Sans surprise, l'essayiste Robin Philpot, auteur du livre «Derrière l'État Desmarais : Power», croit lui aussi «qu'un dirigeant de la Caisse doit garder une apparence d'indépendance des gens comme Power Corporation. Il a un devoir de réserve. La présence de Bettman est surprenante à moins que les Desmarais aient voulu l'influencer contre un projet de Quebecor».

D'après M. Philpot, la «cadeau» fait par les Desmarais à M. Sabia est de lui permettre de «fréquenter des gens bien et de manger avec les grands. C'est une question de prestige».

Ce que prévoit le code de déontologie

(*Extraits du Code d'éthique et de déontologie des dirigeants et des employés de la Caisse)

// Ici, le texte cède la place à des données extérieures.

Phenotype: normal protein localization to heterochromatin at centromere inner repeat
Species: Schizosaccharomyces pombe
Database: PomBase single-locus phenotype annotations
Description: A cell phenotype observed in the vegetative growth phase of the life cycle in which the localization of a protein to chromatin at the centromere inner repeat regions is normal (i.e. indistinguishable from wild type).
Identifier: FYPO:0005080
Synonyms: normal protein localisation to chromatin at centromere inner repeat; normal protein localization to chromatin at centromere imr; normal protein localization to chromatin at centromere inner repeat during vegetative growth
Parent terms: is a normal protein localization to centromeric heterochromatin

Genes whose perturbation gives this phenotype (3):
- rpt4 (proteasome regulatory subunit Rpt4): rpt4-1 (amino_acid_mutation, Not assayed or wild type, Chromatin immunoprecipitation experiment) PMID:29214404
- cbp1 (ARS-binding protein Cbp1): cbp1delta (deletion, Chromatin immunoprecipitation experiment) PMID:30155942
- clr4 (histone lysine H3-K9 methyltransferase (Suv39) Clr4): clr4delta (deletion, Chromatin immunoprecipitation experiment) PMID:21151114
post-anal tail morphogenesis
Gallus gallus, Gene Ontology annotations

The process in which a post-anal tail is generated and organized. A post-anal tail is a muscular region of the body that extends posterior to the anus. The post-anal tail may aid locomotion and balance.

Identifier: GO:0036342
Parent terms: is a anatomical structure morphogenesis
Aspect: biological process
Evidence codes: IEA electronic annotation

Genes annotated directly (2):
- NPR2 (natriuretic peptide receptor 2): involved in, IEA
- PRICKLE1 (prickle planar cell polarity protein 1): involved in, IEA
# enophthalmos

Organism: Homo sapiens
Source: Harmonizome dataset DISEASES Text-mining Gene-Disease Association Evidence Scores
Set type: disease
Association: gene-disease associations from automated text-mining of biomedical literature
Measurement: association by text-mining

Genes (25):
- FAF2 (Fas associated factor family member 2)
- MUSTN1 (musculoskeletal, embryonic nuclear protein 1)
- TFAP2A (transcription factor AP-2 alpha)
- KIF21A (kinesin family member 21A)
- MAGEA9 (MAGE family member A9)
- MAGEA9B (MAGE family member A9B)
- CHST3 (carbohydrate sulfotransferase 3)
- PTBP1 (polypyrimidine tract binding protein 1)
- ARHGEF16 (Rho guanine nucleotide exchange factor 16)
- CR2 (complement C3d receptor 2)
- NDP (norrin cystine knot growth factor NDP)
- NDUFA5 (NADH:ubiquinone oxidoreductase subunit A5)
- ESAM (endothelial cell adhesion molecule)
- F2R (coagulation factor II thrombin receptor)
- LRP5 (LDL receptor related protein 5)
- PTER (phosphotriesterase related)
- MNX1 (motor neuron and pancreas homeobox 1)
- CD59 (CD59 molecule (CD59 blood group))
- GSK3B (glycogen synthase kinase 3 beta)
- MMP8 (matrix metallopeptidase 8)
- PGR (progesterone receptor)
- CR1 (complement C3b/C4b receptor 1 (Knops blood group))
- LPL (lipoprotein lipase)
- MB (myoglobin)
- TRH (thyrotropin releasing hormone)
Organism: Gallus gallus
Source: Gene Ontology annotations
Aspect: biological process
Evidence codes: IEA electronic annotation

Genes annotated directly (1):
- APPL2 (adaptor protein, phosphotyrosine interacting with PH domain and leucine zipper 2): involved in, IEA

Further genes annotated to more specific terms (16):
- GRB10 (growth factor receptor bound protein 10)
- PRKCZ (protein kinase C zeta)
- PRKCQ (protein kinase C theta)
- INPP5K (inositol polyphosphate-5-phosphatase K)
- PTPRE (protein tyrosine phosphatase, receptor type E)
- PID1 (phosphotyrosine interaction domain containing 1)
- MSTN (myostatin)
- TNS2 (tensin 2)
- PIP4K2A (phosphatidylinositol-5-phosphate 4-kinase type 2 alpha)
- KANK1 (KN motif and ankyrin repeat domains 1)
- ENPP1 (ectonucleotide pyrophosphatase/phosphodiesterase 1)
- FBXW8 (F-box and WD repeat domain containing 8)
- GRB14 (growth factor receptor bound protein 14)
- RPS6KB1 (ribosomal protein S6 kinase B1)
- RBX1 (ring-box 1)
- PIP4K2C (phosphatidylinositol-5-phosphate 4-kinase type 2 gamma)

GO term: negative regulation of cellular response to insulin stimulus
Any process that stops, prevents or reduces the frequency, rate or extent of cellular response to insulin stimulus.
Identifier: GO:1900077
Synonyms: down regulation of cellular response to insulin stimulus; down-regulation of cellular response to insulin stimulus; downregulation of cellular response to insulin stimulus
Parent terms: is a negative regulation of cellular process; is a negative regulation of response to stimulus; is a regulation of cellular response to insulin stimulus
Regulates: negatively regulates cellular response to insulin stimulus
Child terms with annotated genes: negative regulation of insulin receptor signaling pathway (16)
Organism: Mus musculus
Source: Gene Ontology annotations
Aspect: cellular component
Evidence codes: IBA biological aspect of ancestor; IDA direct assay; IEA electronic annotation; ISO sequence orthology; TAS traceable author statement

Genes annotated directly (33):
- Cfap107 (cilia and flagella associated protein 107): is active in, IDA (part of sperm; part of sperm flagellum) PMID:37295417; IDA PMID:37865089; IDA PMID:37989994
- Cfap141 (cilia and flagella associated protein 141): is active in, IDA (part of sperm; part of sperm flagellum) PMID:37295417; IDA PMID:37865089; IDA PMID:37989994
- Cfap161 (cilia and flagella associated protein 161): is active in, IDA (part of sperm; part of sperm flagellum) PMID:37295417; IDA PMID:37865089; IDA PMID:37989994
- Cfap53 (cilia and flagella associated protein 53): is active in, IDA (part of sperm; part of sperm flagellum) PMID:37295417; IDA PMID:37865089; IDA PMID:37989994
- Cfap68 (cilia and flagella associated protein 68): is active in, IDA (part of sperm; part of sperm flagellum) PMID:37295417
- Cfap95 (cilia and flagella associated protein 95): is active in, IDA (part of sperm; part of sperm flagellum) PMID:37295417; IDA PMID:37865089; IDA PMID:37989994
- Cimip2a (ciliary microtubule inner protein 2A): is active in, IDA (part of sperm; part of sperm flagellum) PMID:37295417; IDA PMID:37989994
- Cimip2b (ciliary microtubule inner protein 2B): is active in, IDA PMID:37865089
- Cimip2c (ciliary microtubule inner protein 2C): is active in, IDA (part of sperm; part of sperm flagellum) PMID:37295417; IDA PMID:37989994
- Dusp21 (dual specificity phosphatase 21): is active in, IDA (part of sperm; part of sperm flagellum) PMID:37295417; IDA PMID:37989994
- Efcab6 (EF-hand calcium binding domain 6): is active in, IDA (part of sperm; part of sperm flagellum) PMID:37295417; IDA PMID:37865089; IDA PMID:37989994
- Efhb (EF hand domain family, member B): is active in, IDA (part of sperm; part of sperm flagellum) PMID:37295417; IDA PMID:37865089; IDA PMID:37989994
- Efhc1 (EF-hand domain (C-terminal) containing 1): is active in, IDA (part of sperm; part of sperm flagellum) PMID:37295417; IDA PMID:37865089; IDA PMID:37989994 | located in, IEA
- Efhc2 (EF-hand domain (C-terminal) containing 2): is active in, IDA (part of sperm; part of sperm flagellum) PMID:37295417; IDA PMID:37865089; IDA PMID:37989994 | located in, IEA
- Mns1 (meiosis-specific nuclear structural protein 1): is active in, IDA (part of sperm; part of sperm flagellum) PMID:37295417; IDA PMID:37865089; IDA PMID:37989994
- Nme7 (NME/NM23 family member 7): is active in, IDA (part of sperm; part of sperm flagellum) PMID:37295417; IDA PMID:37865089; IDA PMID:37989994
- Pierce1 (piercer of microtubule wall 1): is active in, IDA (part of sperm; part of sperm flagellum) PMID:37295417; IDA PMID:37865089; IDA PMID:37989994
- Pierce2 (piercer of microtubule wall 2): is active in, IDA (part of sperm; part of sperm flagellum) PMID:37295417; IDA PMID:37865089; IDA PMID:37989994
- Ribc1 (RIB43A domain with coiled-coils 1): is active in, IDA (part of sperm; part of sperm flagellum) PMID:37295417; TAS (part of trachea epithelium; part of 9+2 motile cilium) PMID:37295417
- Ribc2 (RIB43A domain with coiled-coils 2): is active in, IDA (part of sperm; part of sperm flagellum) PMID:37295417; IDA PMID:37865089; IDA PMID:37989994
- Saxo4 (stabilizer of axonemal microtubules 4): is active in, IDA (part of sperm; part of sperm flagellum) PMID:37295417; TAS (part of trachea epithelium; part of 9+2 motile cilium) PMID:37295417
- Spag8 (sperm associated antigen 8): is active in, IDA (part of sperm; part of sperm flagellum) PMID:37295417; IDA PMID:37865089; IDA PMID:37989994
- Spmip11 (sperm microtubule inner protein 11): is active in, IDA (part of sperm; part of sperm flagellum) PMID:37295417; IBA
- Spmip5 (sperm microtubule inner protein 5): is active in, IDA (part of sperm; part of sperm flagellum) PMID:37295417
- Spmip6 (sperm microtubule inner protein 6): is active in, IDA (part of sperm; part of sperm flagellum) PMID:37295417
- Spmip8 (sperm microtubule inner protein 8): is active in, IDA (part of sperm; part of sperm flagellum) PMID:37295417; IBA
- Spmip9 (sperm microtubule inner protein 9): is active in, IDA (part of sperm; part of sperm flagellum) PMID:37295417
- Tekt1 (tektin 1): is active in, IDA (part of sperm; part of sperm flagellum) PMID:37295417; IDA PMID:37865089; IDA PMID:37989994 | located in, IEA
- Tekt2 (tektin 2): is active in, IDA (part of sperm; part of sperm flagellum) PMID:37295417; IDA PMID:37865089; IDA PMID:37989994 | located in, IEA
- Tekt3 (tektin 3): is active in, IDA (part of sperm; part of sperm flagellum) PMID:37295417; IDA PMID:37865089; IDA PMID:37989994 | located in, IEA
- Tekt4 (tektin 4): is active in, IDA (part of sperm; part of sperm flagellum) PMID:37295417; IDA PMID:37865089; IDA PMID:37989994 | located in, IEA
- Tekt5 (tektin 5): is active in, IDA (part of sperm; part of sperm flagellum) PMID:37295417; IDA PMID:37865089; IDA PMID:37989994; ISO | located in, IEA
- Tektip1 (tektin bundle interacting protein 1): is active in, IDA (part of sperm; part of sperm flagellum) PMID:37295417; IDA PMID:37865089; IDA PMID:37989994; IBA

GO term: axonemal A tubule inner sheath
A structural network of microtubule inner proteins (MIPs) located inside the lumen of the A tubule of the axonemal microtubule doublet that helps stabilize the A tubule.
Identifier: GO:0160111
Parent terms: is a cellular anatomical structure; part of A axonemal microtubule; part of axonemal microtubule doublet inner sheath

- Tout employé doit éviter de donner ou de recevoir quelque cadeau, invitation à une activité de divertissement, don, service, avantage ou autre faveur pouvant avoir une influence dans l'exécution de ses rôles et responsabilités, ou qui serait susceptible de porter préjudice à la crédibilité de la Caisse.

- Tout employé doit maintenir un haut standard d'indépendance et d'impartialité et éviter d'être redevable envers qui que ce soit, tant au niveau des entreprises partenaires qu'au niveau des fournisseurs.

La Caisse et Power Corporation

- Quelques semaines après avoir quitté la présidence de la Caisse de dépôt et placement, en 2008-2009, Henri-Paul Rousseau est devenu vice-président du conseil de Power Corporation.

- En avril 2009, Michael Sabia, tout nouveau patron de la Caisse, a rencontré plusieurs dirigeants du Québec inc. Une controverse avait éclaté à l'époque, car la réunion au sommet avait eu lieu au siège social de Power Corporation, à Montréal.